## Task brief
Each entry needs to appear again, retyped exactly as it is below.

## Information given

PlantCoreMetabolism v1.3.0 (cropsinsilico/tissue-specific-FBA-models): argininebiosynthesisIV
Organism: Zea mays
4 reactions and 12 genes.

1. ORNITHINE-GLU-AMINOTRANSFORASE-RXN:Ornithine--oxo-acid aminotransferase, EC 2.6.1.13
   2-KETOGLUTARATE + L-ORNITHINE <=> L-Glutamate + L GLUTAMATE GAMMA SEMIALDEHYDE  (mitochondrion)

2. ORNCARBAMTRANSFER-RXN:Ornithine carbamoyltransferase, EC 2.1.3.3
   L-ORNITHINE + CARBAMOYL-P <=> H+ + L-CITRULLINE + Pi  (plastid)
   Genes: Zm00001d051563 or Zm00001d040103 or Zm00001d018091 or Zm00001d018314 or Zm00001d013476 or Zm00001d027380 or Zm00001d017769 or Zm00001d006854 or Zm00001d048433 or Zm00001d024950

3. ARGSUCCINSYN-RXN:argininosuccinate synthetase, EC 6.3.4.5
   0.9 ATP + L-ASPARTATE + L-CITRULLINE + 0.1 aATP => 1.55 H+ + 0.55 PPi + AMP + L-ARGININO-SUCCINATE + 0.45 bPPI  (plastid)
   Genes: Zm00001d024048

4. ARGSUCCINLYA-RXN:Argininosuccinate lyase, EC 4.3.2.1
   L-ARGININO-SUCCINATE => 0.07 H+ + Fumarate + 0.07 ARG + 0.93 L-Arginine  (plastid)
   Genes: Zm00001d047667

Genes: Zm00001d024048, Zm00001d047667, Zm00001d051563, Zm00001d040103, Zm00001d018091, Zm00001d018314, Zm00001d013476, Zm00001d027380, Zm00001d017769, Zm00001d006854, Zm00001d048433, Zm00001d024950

## Expected answer
PlantCoreMetabolism v1.3.0 (cropsinsilico/tissue-specific-FBA-models): argininebiosynthesisIV
Organism: Zea mays
4 reactions and 12 genes.

1. ORNITHINE-GLU-AMINOTRANSFORASE-RXN:Ornithine--oxo-acid aminotransferase, EC 2.6.1.13
   2-KETOGLUTARATE + L-ORNITHINE <=> L-Glutamate + L GLUTAMATE GAMMA SEMIALDEHYDE  (mitochondrion)

2. ORNCARBAMTRANSFER-RXN:Ornithine carbamoyltransferase, EC 2.1.3.3
   L-ORNITHINE + CARBAMOYL-P <=> H+ + L-CITRULLINE + Pi  (plastid)
   Genes: Zm00001d051563 or Zm00001d040103 or Zm00001d018091 or Zm00001d018314 or Zm00001d013476 or Zm00001d027380 or Zm00001d017769 or Zm00001d006854 or Zm00001d048433 or Zm00001d024950

3. ARGSUCCINSYN-RXN:argininosuccinate synthetase, EC 6.3.4.5
   0.9 ATP + L-ASPARTATE + L-CITRULLINE + 0.1 aATP => 1.55 H+ + 0.55 PPi + AMP + L-ARGININO-SUCCINATE + 0.45 bPPI  (plastid)
   Genes: Zm00001d024048

4. ARGSUCCINLYA-RXN:Argininosuccinate lyase, EC 4.3.2.1
   L-ARGININO-SUCCINATE => 0.07 H+ + Fumarate + 0.07 ARG + 0.93 L-Arginine  (plastid)
   Genes: Zm00001d047667

Genes: Zm00001d024048, Zm00001d047667, Zm00001d051563, Zm00001d040103, Zm00001d018091, Zm00001d018314, Zm00001d013476, Zm00001d027380, Zm00001d017769, Zm00001d006854, Zm00001d048433, Zm00001d024950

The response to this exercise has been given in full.